▶ [WHAT IS NEEDED]
In the listing below, a line holding "- ATP [cytosol] + H2O [cytosol] + Glycerol" and a line holding "- D-Galactose [extracellular" mark the range. Retype both exactly, with all lines between them.

===== GIVEN ENTRIES

- L-Arginine [extracellular space] + Ornithine [cytosol] <=> Ornithine [extracellular space] + L-Arginine [cytosol]. arginineornithine antiporter periplasm, encoded by Lelliottia_amnigena_S3_bc3__testmultiplegenomes.RAST.CDS.4537 or Lelliottia_amnigena_S3_bc3__testmultiplegenomes.RAST.CDS.3034.
- ATP [cytosol] + H2O [cytosol] + Ornithine [extracellular space] => H+ [cytosol] + ADP [cytosol] + Phosphate [cytosol] + Ornithine [cytosol]. ornithine transport via ABC system (EC 3.6.3.21), encoded by Lelliottia_amnigena_S3_bc3__testmultiplegenomes.RAST.CDS.1060 or (Lelliottia_amnigena_S3_bc3__testmultiplegenomes.RAST.CDS.1059 or Lelliottia_amnigena_S3_bc3__testmultiplegenomes.RAST.CDS.1058) or Lelliottia_amnigena_S3_bc3__testmultiplegenomes.RAST.CDS.1057 or (Lelliottia_amnigena_S3_bc3__testmultiplegenomes.RAST.CDS.1055 or Lelliottia_amnigena_S3_bc3__testmultiplegenomes.RAST.CDS.1054) or Lelliottia_amnigena_S3_bc3__testmultiplegenomes.RAST.CDS.1056.
- Putrescine [extracellular space] + Ornithine [cytosol] <=> Ornithine [extracellular space] + Putrescine [cytosol]. putrescineornithine antiporter periplasm, encoded by Lelliottia_amnigena_S3_bc3__testmultiplegenomes.RAST.CDS.3801.
- ATP [cytosol] + H2O [cytosol] + L-Glutamine [extracellular space] => H+ [cytosol] + ADP [cytosol] + Phosphate [cytosol] + L-Glutamine [cytosol]. ATP phosphohydrolase polar amino acid importing (EC 3.6.3.21, 7.4.2.1), encoded by Lelliottia_amnigena_S3_bc3__testmultiplegenomes.RAST.CDS.3907 or Lelliottia_amnigena_S3_bc3__testmultiplegenomes.RAST.CDS.3909 or Lelliottia_amnigena_S3_bc3__testmultiplegenomes.RAST.CDS.3908.
- L-Glutamine [extracellular space] + H+ [extracellular space] <=> H+ [cytosol] + L-Glutamine [cytosol]. TRANS RXNBWI 115637cemaizeexpGLN, encoded by unknown gene.
- ATP [cytosol] + H2O [cytosol] + Urea [extracellular space] => H+ [cytosol] + ADP [cytosol] + Phosphate [cytosol] + Urea [cytosol]. Urea ABC transport, encoded by Lelliottia_amnigena_S3_bc3__testmultiplegenomes.RAST.CDS.4789 or Lelliottia_amnigena_S3_bc3__testmultiplegenomes.RAST.CDS.4788 or Lelliottia_amnigena_S3_bc3__testmultiplegenomes.RAST.CDS.4790 or Lelliottia_amnigena_S3_bc3__testmultiplegenomes.RAST.CDS.4791.
- ATP [cytosol] + H2O [cytosol] + Glycerol 3-phosphate [extracellular space] => H+ [cytosol] + ADP [cytosol] + Phosphate [cytosol] + Glycerol 3-phosphate [cytosol]. ATP phosphohydrolase glycerol 3 phosphate importing (EC 3.6.3.20, 7.6.2.j), encoded by Lelliottia_amnigena_S3_bc3__testmultiplegenomes.RAST.CDS.2186 or (Lelliottia_amnigena_S3_bc3__testmultiplegenomes.RAST.CDS.2189 or Lelliottia_amnigena_S3_bc3__testmultiplegenomes.RAST.CDS.2190) or Lelliottia_amnigena_S3_bc3__testmultiplegenomes.RAST.CDS.2187 or Lelliottia_amnigena_S3_bc3__testmultiplegenomes.RAST.CDS.2188.
- Glycerol 3-phosphate [extracellular space] + H+ [extracellular space] <=> H+ [cytosol] + Glycerol 3-phosphate [cytosol]. TRANS RXNBWI 115531ce, encoded by Lelliottia_amnigena_S3_bc3__testmultiplegenomes.RAST.CDS.999.
- ATP [cytosol] + H2O [cytosol] + D-Ribose [extracellular space] => H+ [cytosol] + ADP [cytosol] + Phosphate [cytosol] + D-Ribose [cytosol]. monosaccharide transporting ATPase (EC 3.6.3.17), encoded by Lelliottia_amnigena_S3_bc3__testmultiplegenomes.RAST.CDS.2493 or Lelliottia_amnigena_S3_bc3__testmultiplegenomes.RAST.CDS.2492 or Lelliottia_amnigena_S3_bc3__testmultiplegenomes.RAST.CDS.2495 or Lelliottia_amnigena_S3_bc3__testmultiplegenomes.RAST.CDS.2494.
- ATP [cytosol] + H2O [cytosol] + D-Galactose [extracellular space] => H+ [cytosol] + ADP [cytosol] + Phosphate [cytosol] + D-Galactose [cytosol]. D galactose transport via ABC system, encoded by Lelliottia_amnigena_S3_bc3__testmultiplegenomes.RAST.CDS.936 or (Lelliottia_amnigena_S3_bc3__testmultiplegenomes.RAST.CDS.935 or Lelliottia_amnigena_S3_bc3__testmultiplegenomes.RAST.CDS.934) or Lelliottia_amnigena_S3_bc3__testmultiplegenomes.RAST.CDS.933.
- D-Galactose [extracellular space] + H+ [extracellular space] <=> H+ [cytosol] + D-Galactose [cytosol]. D galactose transport in via proton symport, encoded by Lelliottia_amnigena_S3_bc3__testmultiplegenomes.RAST.CDS.1635.
- ATP [cytosol] + H2O [cytosol] + Putrescine [extracellular space] => H+ [cytosol] + ADP [cytosol] + Phosphate [cytosol] + Putrescine [cytosol]. putrescine transport via ABC system (EC 3.6.3.31), encoded by (Lelliottia_amnigena_S3_bc3__testmultiplegenomes.RAST.CDS.3962 and Lelliottia_amnigena_S3_bc3__testmultiplegenomes.RAST.CDS.3964 and Lelliottia_amnigena_S3_bc3__testmultiplegenomes.RAST.CDS.3963) or Lelliottia_amnigena_S3_bc3__testmultiplegenomes.RAST.CDS.4264 or Lelliottia_amnigena_S3_bc3__testmultiplegenomes.RAST.CDS.4263 or Lelliottia_amnigena_S3_bc3__testmultiplegenomes.RAST.CDS.3961 or Lelliottia_amnigena_S3_bc3__testmultiplegenomes.RAST.CDS.4266 or Lelliottia_amnigena_S3_bc3__testmultiplegenomes.RAST.CDS.4265.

==========

▶ [SOLUTION TO THIS EXERCISE]
- ATP [cytosol] + H2O [cytosol] + Glycerol 3-phosphate [extracellular space] => H+ [cytosol] + ADP [cytosol] + Phosphate [cytosol] + Glycerol 3-phosphate [cytosol]. ATP phosphohydrolase glycerol 3 phosphate importing (EC 3.6.3.20, 7.6.2.j), encoded by Lelliottia_amnigena_S3_bc3__testmultiplegenomes.RAST.CDS.2186 or (Lelliottia_amnigena_S3_bc3__testmultiplegenomes.RAST.CDS.2189 or Lelliottia_amnigena_S3_bc3__testmultiplegenomes.RAST.CDS.2190) or Lelliottia_amnigena_S3_bc3__testmultiplegenomes.RAST.CDS.2187 or Lelliottia_amnigena_S3_bc3__testmultiplegenomes.RAST.CDS.2188.
- Glycerol 3-phosphate [extracellular space] + H+ [extracellular space] <=> H+ [cytosol] + Glycerol 3-phosphate [cytosol]. TRANS RXNBWI 115531ce, encoded by Lelliottia_amnigena_S3_bc3__testmultiplegenomes.RAST.CDS.999.
- ATP [cytosol] + H2O [cytosol] + D-Ribose [extracellular space] => H+ [cytosol] + ADP [cytosol] + Phosphate [cytosol] + D-Ribose [cytosol]. monosaccharide transporting ATPase (EC 3.6.3.17), encoded by Lelliottia_amnigena_S3_bc3__testmultiplegenomes.RAST.CDS.2493 or Lelliottia_amnigena_S3_bc3__testmultiplegenomes.RAST.CDS.2492 or Lelliottia_amnigena_S3_bc3__testmultiplegenomes.RAST.CDS.2495 or Lelliottia_amnigena_S3_bc3__testmultiplegenomes.RAST.CDS.2494.
- ATP [cytosol] + H2O [cytosol] + D-Galactose [extracellular space] => H+ [cytosol] + ADP [cytosol] + Phosphate [cytosol] + D-Galactose [cytosol]. D galactose transport via ABC system, encoded by Lelliottia_amnigena_S3_bc3__testmultiplegenomes.RAST.CDS.936 or (Lelliottia_amnigena_S3_bc3__testmultiplegenomes.RAST.CDS.935 or Lelliottia_amnigena_S3_bc3__testmultiplegenomes.RAST.CDS.934) or Lelliottia_amnigena_S3_bc3__testmultiplegenomes.RAST.CDS.933.
- D-Galactose [extracellular space] + H+ [extracellular space] <=> H+ [cytosol] + D-Galactose [cytosol]. D galactose transport in via proton symport, encoded by Lelliottia_amnigena_S3_bc3__testmultiplegenomes.RAST.CDS.1635.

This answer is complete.